WEDGE [from the Anglo-Saxon wege]. A simple but effective mechanical force; a triangular solid on which a ship rests previous to launching. Many of the wedges used in the building and repairing of vessels are called sett-wedges.

WEEVIL [from the Anglo-Saxon wefl]. Curculio, a coleopterous insect which perforates and destroys biscuit, wood, &c.

WEIGH, To [from the Anglo-Saxon woeg]. To move or carry. Applied to heaving up the anchor of a ship about to sail, but also to the raising any great weight, as a sunken ship, &c.

WELKIN [from, the Anglo-Saxon, weal can]. The visible firmament.  “One cheer more to make the welkin ring.”

WELL [from the Anglo-Saxon wyll]. A bulk-headed inclosure in the middle of a ship’s hold, defending the pumps from the bottom up to the lower deck from damage, by preventing the entrance of ballast or other obstructions, which would choke the boxes or valves in a short time, and render the pumps useless. By means of this inclosure the artificers may likewise more readily descend into the hold, to examine or repair the pumps, as occasion requires.

WESTWARD [Anglo-Saxon weste-wearde].—Westward-hoe. To the west! It was one of the cries of the Thames watermen.

WHITTLE [from the Anglo-Saxon hwytel]. A knife; also used for a sword, but contemptuously.—To whittle.

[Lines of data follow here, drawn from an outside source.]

112. D-fructose transport via PEP:Pyr PTS (periplasm)
   D-Fructose [periplasm] + Phosphoenolpyruvate [cytosol] -> D-Fructose 1-phosphate [cytosol] + Pyruvate [cytosol]
   Genes: ECOR11_cds_0176 or ECOR11_cds_3569 or (ECOR11_cds_0175 and ECOR11_cds_0176) or (ECOR11_cds_0175 and ECOR11_cds_0176 and ECOR11_cds_0408 and ECOR11_cds_0410)
   MetaNetX MNXR99661

113. L-fucose transport via proton symport (periplasm)
   L-Fucose [periplasm] + H+ [periplasm] -> L-Fucose [cytosol] + H+ [cytosol]
   Genes: ECOR11_cds_1587
   MetaNetX MNXR99703

114. Fumarate transport via proton symport (2 H) (periplasm)
   Fumarate [periplasm] + 2 H+ [periplasm] -> Fumarate [cytosol] + 2 H+ [cytosol]
   Genes: ECOR11_cds_3383
   Rhea 29331, 29332; MetaNetX MNXR99711

115. Fumarate transport via proton symport (3 H) (periplasm)
   Fumarate [periplasm] + 3 H+ [periplasm] -> Fumarate [cytosol] + 3 H+ [cytosol]
   Genes: ECOR11_cds_2231 or ECOR11_cds_2501 or ECOR11_cds_2815
   MetaNetX MNXR99712

116. Sn-glycerol-3-phosphocholine transport via ABC system (periplasm)
   ATP [cytosol] + Sn-Glycero-3-phosphocholine [periplasm] + H2O [cytosol] -> ADP [cytosol] + Sn-Glycero-3-phosphocholine [cytosol] + H+ [cytosol] + Phosphate [cytosol]
   Genes: ECOR11_cds_2953 or (ECOR11_cds_2383 and ECOR11_cds_2384) or (ECOR11_cds_2383 and ECOR11_cds_2384 and ECOR11_cds_2385) or (ECOR11_cds_2383 and ECOR11_cds_2384 and ECOR11_cds_2385 and ECOR11_cds_2386)
   MetaNetX MNXR99873

117. Sn-glycerol-3-phosphoethanolamine transport via ABC system (periplasm)
   ATP [cytosol] + Sn-Glycero-3-phosphoethanolamine [periplasm] + H2O [cytosol] -> ADP [cytosol] + Sn-Glycero-3-phosphoethanolamine [cytosol] + H+ [cytosol] + Phosphate [cytosol]
   Genes: ECOR11_cds_2953 or (ECOR11_cds_2383 and ECOR11_cds_2384) or (ECOR11_cds_2383 and ECOR11_cds_2384 and ECOR11_cds_2385) or (ECOR11_cds_2383 and ECOR11_cds_2384 and ECOR11_cds_2385 and ECOR11_cds_2386)
   MetaNetX MNXR99883

118. Sn-glycerol-3-phosphoglycerol transport via ABC system (periplasm)
   ATP [cytosol] + Glycerophosphoglycerol [periplasm] + H2O [cytosol] -> ADP [cytosol] + Glycerophosphoglycerol [cytosol] + H+ [cytosol] + Phosphate [cytosol]
   Genes: ECOR11_cds_2953 or (ECOR11_cds_2383 and ECOR11_cds_2384) or (ECOR11_cds_2383 and ECOR11_cds_2384 and ECOR11_cds_2385) or (ECOR11_cds_2383 and ECOR11_cds_2384 and ECOR11_cds_2385 and ECOR11_cds_2386)
   MetaNetX MNXR99885

119. Sn-glycerol-3-phosphoethanolamine transport via ABC system (periplasm)
   ATP [cytosol] + Sn-Glycero-3-phospho-1-inositol [periplasm] + H2O [cytosol] -> ADP [cytosol] + Sn-Glycero-3-phospho-1-inositol [cytosol] + H+ [cytosol] + Phosphate [cytosol]
   Genes: ECOR11_cds_2953 or (ECOR11_cds_2383 and ECOR11_cds_2384) or (ECOR11_cds_2383 and ECOR11_cds_2384 and ECOR11_cds_2385) or (ECOR11_cds_2383 and ECOR11_cds_2384 and ECOR11_cds_2385 and ECOR11_cds_2386)
   MetaNetX MNXR99887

To cut sticks.

WICK [Anglo-Saxon wyc]. A creek, bay, or village, by the side of a river.

WINCH [from the Anglo-Saxon wince]. A purchase formed by a shaft whose extremities rest in two channels placed horizontally or perpendicularly, and furnished with cranks, or clicks, and pauls. It is employed as a purchase by which a rope or tackle-fall may be more powerfully applied than when used singly. A small one with a fly-wheel is used for making ropes and spun-yarn. Also, a support to the windlass ends. Also, the name of long iron handles by which the chain-pumps are worked. Also, a small cylindrical machine attached to masts or bitts in vessels, for the purpose of hoisting anything out of the hold, warping, &c.

WIND [precisely the Anglo-Saxon word]. A stream or current of air which may be felt. The horizon being divided into 32 points, the wind which blows from any of them has an assignable name.

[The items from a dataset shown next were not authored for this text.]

2. Acyl-CoA dehydrogenase (decanoyl-CoA), EC 1.3.99.3
   Decanoyl-CoA (n-C10:0CoA) + NAD+ → Trans-Dec-2-enoyl-CoA + H+ + NADH  (cytosol)
   MetaNetX MNXR95311

3. Acyl-CoA dehydrogenase (dodecanoyl-CoA)
   Dodecanoyl-CoA (n-C12:0CoA) + NAD+ → Trans-Dodec-2-enoyl-CoA + H+ + NADH  (cytosol)
   Rhea 45408, 45409; MetaNetX MNXR95313

4. Phosphoadenylyl selenate reductase  thioredoxin
   3'-Phosphoadenylylselenate + Reduced thioredoxin → 2 H+ + Adenosine 3',5'-bisphosphate + Selenite + Oxidized thioredoxin  (cytosol)
   Genes: ACBEEBDG_06537

5. AMP deaminase
   AMP + H2O → IMP + Ammonia  (cytosol)
   Genes: ACBEEBDG_01937

6. Cysteine lyase (nadph)
   L-Cysteine + H+ + NADPH → L-Alanine + Hydrogen sulfide + NADP+  (cytosol)
   Genes: ACBEEBDG_05937
   MetaNetX MNXR97005

7. Biomass reaction
   0.000223 10-Formyltetrahydrofolate + 0.513689 L-Alanine + 0.000223 S-Adenosyl-L-methionine + 0.295792 L-Arginine + 0.241055 L-Asparagine + 0.241055 L-Aspartate + 54.1248 ATP + 0.005205 Calcium + 0.005205 Chloride + 0.000576 CoA + 0.0001 Co2+ + 0.133508 CTP + 0.000709 Copper + 0.09158 L-Cysteine + 0.026166 DATP + 0.027017 DCTP + 0.027017 DGTP + 0.026166 DTTP + 0.000223 FAD + 0.006715 Fe2+ + 0.007808 Iron (Fe3+) + 0.26316 L-Glutamine + 0.26316 L-Glutamate + 0.612638 Glycine + 0.215096 GTP + 48.6015 H2O + 0.094738 L-Histidine + 0.290529 L-Isoleucine + 0.195193 Potassium + 0.450531 L-Leucine + 0.343161 L-Lysine + 0.153686 L-Methionine + 0.008675 Magnesium + 0.000223 5,10-Methylenetetrahydrofolate + 0.000691 Manganese + 0.0001 Menaquinol 8 + 0.001831 NAD+ + 0.000447 NADP+ + 0.185265 L-Phenylalanine + 0.221055 L-Proline + 0.000223 Pyridoxal 5'-phosphate + 0.000223 Riboflavin C17H20N4O6 + 0.215792 L-Serine + 0.004338 Sulfate + 0.000223 5,6,7,8-Tetrahydrofolate + 0.000223 Thiamine diphosphate + 0.253687 L-Threonine + 0.056843 L-Tryptophan + 0.137896 L-Tyrosine + 0.1 Undecaprenyl-diphospho-N-acetylmuramoyl-(N-acetylglucosamine)-L-ala-D-glu-meso-2,6-diaminopimeloyl-D-ala-D-ala + 0.144104 UTP + 0.423162 L-Valine + 0.000341 Zinc → 53.95 ADP + 53.95 H+ + 53.9457 Phosphate + 0.773903 Diphosphate  (cytosol)

8. Dihydromonapterin reductase
   Dihydromonapterin + H+ + NADH → NAD+ + Tetrahydromonapterin  (cytosol)

9. Flavodoxin reductase (NADPH), EC 1.19.1.1
   Flavodoxin (oxidized) - obsolete + H+ + NADPH → Flavodoxin (reduced) - obsolete + NADP+  (cytosol)
   Genes: ACBEEBDG_05339
   KEGG R11485; MetaNetX MNXR99598

10. 2--hydroxyphenylacetate hydroxylase
   2-Hydroxyphenylacetate + H+ + NADH + O2 → H2O + Homogentisate + NAD+  (cytosol)

11. NADH peroxidase, EC 1.11.1.1
   Hydrogen peroxide + H+ + NADH → 2 H2O + NAD+  (cytosol)
   Genes: ACBEEBDG_04177 and ACBEEBDG_04178
   Rhea 18509, 18510; KEGG R00090; MetaNetX MNXR101879

12. Ferredoxin-Nitrite Reductase
   6 Reduced ferredoxin + 7 H+ + Nitrite → 6 Oxidized ferredoxin + 2 H2O + Ammonia  (cytosol)
   Genes: ACBEEBDG_07102

13. NADH oxidase, EC 1.6.3.1, 1.6.3.3
   H+ + NADH + O2 → Hydrogen peroxide + NAD+  (cytosol)
   Genes: ACBEEBDG_03791 or ACBEEBDG_05648
   Rhea 11264, 11265; KEGG R07171; MetaNetX MNXR102010

14. Ornithine cyclodeaminase
   L Ornithine → H+ + Ammonia + L-Proline  (cytosol)
   Genes: ACBEEBDG_05812

15. PDC
   2-(alpha-Hydroxyethyl)thiamine diphosphate ⇌ Acetaldehyde + Thiamine diphosphate  (cytosol)
   Genes: ACBEEBDG_03474

16. Pyruvate acetaldehydetransferase (decarboxylating)
   2 H+ + Pyruvate + Thiamine diphosphate → 2-(alpha-Hydroxyethyl)thiamine diphosphate + CO2  (cytosol)
   Genes: ACBEEBDG_00460

17. 2-aceto-2-hydroxybutanoate synthase
   2-(alpha-Hydroxyethyl)thiamine diphosphate + 2-Oxobutanoate → (S)-2-Aceto-2-hydroxybutanoate + H+ + Thiamine diphosphate  (cytosol)
   Genes: ACBEEBDG_00460

18. Acetolactate synthase
   2-(alpha-Hydroxyethyl)thiamine diphosphate + Pyruvate → (S)-2-Acetolactate + H+ + Thiamine diphosphate  (cytosol)
   Genes: ACBEEBDG_00460

19. L-phenylalanine oxidoreductase (decarboxylating)
   O2 + L-Phenylalanine → CO2 + H2O + 2 Phenylacetamide  (cytosol)

20. Phosphoserine aminotransferase
   3-Phosphohydroxypyruvate + L-Glutamate ⇌ 2-Oxoglutarate + O-Phospho-L-serine  (cytosol)
   Genes: ACBEEBDG_03488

YARD [Anglo-Saxon gyrde]. A long cylindrical timber suspended upon the mast of a vessel to spread a sail. They are termed square, lateen, or lug: the first are suspended across the masts at right angles, and the two latter obliquely. The square yards taper from the middle, which is called the slings, towards the extremities, which are termed the yard-arms; and the distance between is divided by the artificers into quarters, called the first, second, third quarters, and yard-arms. The middle quarters are formed into eight sides, and each of the end parts is figured like the frustum of a cone: on the alternate sides of the octagon, in large spars, oak battens are brought on and hooped, so as to strengthen, and yet not greatly increase, the weight.—To brace the yards. To traverse them about the masts, so as to form greater or lesser angles with the ship’s length.—To square the yards.

YESTY [from the Anglo-Saxon gist]. A foaming breaking sea. Shakespeare in Macbeth gives great power to this state of the waters:—  “Though the yesty waves
Confound, and swallow navigation up.”

YOUNGSTER, or Younker [an old term; from the Anglo-Saxon junker]. A volunteer of the first-class, and a general epithet for a stripling in the service.